**WHAT IS NEEDED**
In the material below, find each line with the word "phosphatidylinositol" and copy it.

**SUPPLIED INFORMATION**
# Reduced factor XII activity

Organism: Homo sapiens
Source: Human Phenotype Ontology gene annotations

Decreased activity of coagulation factor XII. Factor XII (fXII) is part of the intrinsic coagulation pathway and binds to exposed collagen at site of vessel wall injury, activated by high-MW kininogen and kallikrein, thereby initiating the coagulation cascade.

Genes with this phenotype in their diseases (6):
- MGAT2 (alpha-1,6-mannosyl-glycoprotein 2-beta-N-acetylglucosaminyltransferase): MGAT2-congenital disorder of glycosylation (OMIM:212066)
- SLC37A4 (solute carrier family 37 member 4): congenital disorder of glycosylation, type IIw (OMIM:619525, 1/1)
- MAP2K1 (mitogen-activated protein kinase kinase 1): Noonan syndrome 1 (OMIM:163950)
- PTPN11 (protein tyrosine phosphatase non-receptor type 11): Noonan syndrome 1 (OMIM:163950)
- BRAF (B-Raf proto-oncogene, serine/threonine kinase): Noonan syndrome 1 (OMIM:163950)
- F12 (coagulation factor XII): Congenital factor XII deficiency (ORPHA:330, very frequent); congenital factor XII deficiency (OMIM:234000)

Identifier: HP:0004841
Synonyms: Factor XII deficiency; Hageman factor deficiency
Parent terms: is a Abnormality of the intrinsic pathway
# PMC7721612 F9

Organism: Homo sapiens
Source: Enrichr library PFOCR Pathways 2023
Set type: genes read from a pathway figure of a published paper
Resource: https://pfocr.wikipathways.org/

Genes (31):
- ABI1 (abl interactor 1)
- BCR (BCR activator of RhoGEF and GTPase)
- CSF2RB (colony stimulating factor 2 receptor subunit beta)
- CSF2RBP1 (CSF2RB pseudogene 1)
- DUSP1 (dual specificity phosphatase 1)
- ELMO1 (engulfment and cell motility 1)
- FOS (Fos proto-oncogene, AP-1 transcription factor subunit)
- FYN (FYN proto-oncogene, Src family tyrosine kinase)
- FZD2 (frizzled class receptor 2)
- HSF1 (heat shock transcription factor 1)
- HSP90AA1 (heat shock protein 90 alpha family class A member 1)
- JUN (Jun proto-oncogene, AP-1 transcription factor subunit)
- LTA (lymphotoxin alpha)
- MAP3K14 (mitogen-activated protein kinase kinase kinase 14)
- MTOR (mechanistic target of rapamycin kinase)
- NCF2 (neutrophil cytosolic factor 2)
- NCK2 (NCK adaptor protein 2)
- NFATC1 (nuclear factor of activated T cells 1)
- NFKBIA (NFKB inhibitor alpha)
- NLK (nemo like kinase)
- PIK3CA (phosphatidylinositol-4,5-bisphosphate 3-kinase catalytic subunit alpha)
- PIK3CB (phosphatidylinositol-4,5-bisphosphate 3-kinase catalytic subunit beta)
- PIK3R3 (phosphoinositide-3-kinase regulatory subunit 3)
- PPP3CA (protein phosphatase 3 catalytic subunit alpha)
- PPP3CC (protein phosphatase 3 catalytic subunit gamma)
- RPTOR (regulatory associated protein of MTOR complex 1)
- SH2D2A (SH2 domain containing 2A)
- SRC (SRC proto-oncogene, non-receptor tyrosine kinase)
- TNF (tumor necrosis factor)
- TRAF2 (TNF receptor associated factor 2)
- WNT11 (Wnt family member 11)

Study: PMC7721612
# LDHB

Organism: Homo sapiens
Source: miEAA, miRTarBase mature

microRNAs (13):
hsa-miR-221-3p hsa-miR-23a-3p hsa-miR-24-3p hsa-miR-20a-5p hsa-miR-324-5p hsa-miR-210-3p hsa-miR-197-3p hsa-miR-185-5p hsa-miR-766-3p hsa-miR-186-3p hsa-miR-100-5p hsa-miR-615-3p hsa-miR-375-3p
# TFAP2E (transcription factor AP-2 epsilon)

Organism: Homo sapiens
Source: ChEA3 tissue library, cervix
Content: genes co-expressed with the factor in samples of this tissue

Co-expressed genes (300):
SF3A3P2, RP11-167N24.3, SPDYE2, SH3BP5, TRIM17, SPDYE22P, RP11-588H23.5, RP11-834C11.7, VSTM2B, CIMIP2B, RP11-46A10.6, WFDC12, SCMH1, RP11-274B21.2, RP11-212D19.5, RP4-758J24.4, MT1P3, PBX2, KDM4A, RP11-384K6.6, LRRC38, ASNSP6, HCG9P5, SCG3, LDHAL6FP,
SATB2, MARK2P9, EPB41, CAMK1D, RHOBTB2, RP11-385D13.1, AC068491.3, RCVRN, SPDYE21, HPR, PTPRT, AC068279.3, ADGRD1, RP13-685P2.7, ANKRD20A19P, SLC13A4, DENND2B, APOA1, RP5-1073F15.1, FBXO10, AC007326.1, ABC13-47488600E17.1, MTCO1P46, PPP3R2, FSTL4,
RP11-46A10.8, AC002400.1, CYCSP52, GPR162, RGP1, PLN, KRT86, MTCO2P1, SLCO2A1, TEX38, PP2D1, KRT17P7, MYOM3, SRRM2, POGZ, RPL12P20, MINDY4, MARK3P3, CNIH2, NPPA, KIAA1614, CHCHD4P3, HNRNPCP7, UCP3, RP11-81B10.2,
GLIS2, CHODL, CYCSP11, KCNIP3, MTND1P3, DRP2, INSRR, F10, MYOCD, RP11-12A20.11, AVPR2, MRPL35P1, C1orf146, HNRNPA1P14, ITGB1BP2, AC131056.6, ZNF629, AADACL3, KCTD21, RP11-243J16.8, DMBT1, RLIMP2, NLRP6, ANO7, CAV3,
RP11-427P5.3, RPS2P41, ALG1L2, PRPS1P2, GABRB2, WNK1, RP11-764I5.1, WDTC1, AC013410.1, RP11-927P21.12, IKZF4, RP3-407E4.3, AC083862.6, COLEC10, ZSCAN5DP, ARL5AP2, ATP5MC1P6, DUX4, BP-2171C21.5, MYL6P2, GGA2, AURKC, ZNF29P, AC013286.1, RP11-692E14.1,
CTC-493P15.2, TCEA1P4, TBCAP2, BANF1P1, RP11-927P21.6, RP11-667M19.5, FABP5P15, MIPEPP1, RP4-581O6.1, AC013410.2, ATP5MFP6, IGKV1OR2-108, RP11-11N6.1, H3P26, SPDYE3, RP11-302M6.4, RP11-95J11.1, ANGPTL8, MTND4LP9, EIF4HP1, KRT8P4, NUTM2HP, AIG1P1, COX6CP10, RP11-460B17.1,
GTF3AP1, RP11-109M19.4, RP4-612C19.2, COX7CP1, RP11-356O22.4, AC016909.2, ANP32CP, COX6B1P5, GTF2IP9, MAP2K4P1, PHB1P2, RP11-382D8.3, MROH5, IGSF5, RP11-57B24.2, RP11-478C1.8, DCTN5, AC006116.20, EIF4BP5, COX7A2P1, RP3-406A7.5, TSPAN18, NXF3, ATP2B2, PHF5AP1,
AC127070.1, CTD-2017C7.3, CTC-830E23.1, MYBPH, TRAJ30, RP11-9M16.3, H2AZP4, PIK3C2B, AC007312.3, SNRPGP3, NBPF2P, AC005351.1, GRAP, SNX18P7, RAC1P7, FBXW8, RP11-413N13.1, RP11-101O6.2, GUSBP8, RP3-348I23.3, RP11-624D20.1, COX5BP2, ALG3P1, RP3-425C14.6, MT-ND5,
TTC34, ST8SIA3, SYNPR, SPDYE6, HSFX2, ATP6V0CP2, MED1, AC006987.4, CHADL, TPM3P1, AC010132.11, RP11-95I19.2, RP11-438J1.1, CUX1, NAA60, RP11-20I20.1, AC079741.2, RP4-809F4.1, DMRTC1B, RP11-462D18.2, CTAGE14P, SEPTIN7P1, GATA1, CTD-2010I16.1, RPRD2,
SERBP1P4, DDI2, P2RY8, AC012513.4, PHB1P15, DMRTC1, DNM1, DPRXP3, HDAC1P2, TNPO3, THBS3, CCDC183, CTD-2228K2.2, GUCY2EP, CTD-3088G3.4, RP4-592A1.2, RIPOR1, GABRA3, RP11-731C17.1, RP11-206F17.2, AC079753.4, AC005033.6, RP11-296E7.1, YPEL5P2, CTD-2583A14.10,
RP11-459O16.7, GLI2, TRABD2B, GGT8P, THRA, GP1BA, SPATA32, CDIPTOSP, BPIFB9P, MTATP6P24, CCDC28B, RANP9, H1-1, POLHP1, EPN2, RP11-504G3.4, OCLM, RP11-529F4.1, OR7E155P, POTED, RP11-241J12.1, SH3GL1P1, RP11-548K12.12, RP11-831F12.3, CHIAP2,
GABRQ, DADB-127H9.10, DLG4, ATP1B1P1, CCNF, KIF25, MAP4, TSHZ2, TMEM72, CTD-2339M3.1, RP11-201O14.1, TPRXL, MTCO3P2, RPEL1, PIP5K1A, TBX20, CLDN2, GATAD2B, GMPPA, RP11-572M11.2, RP11-328C8.2, BX072566.1, CCNG2P1, PHC1P1, CBX3P5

**FINAL ANSWER**
- PIK3CA (phosphatidylinositol-4,5-bisphosphate 3-kinase catalytic subunit alpha)
- PIK3CB (phosphatidylinositol-4,5-bisphosphate 3-kinase catalytic subunit beta)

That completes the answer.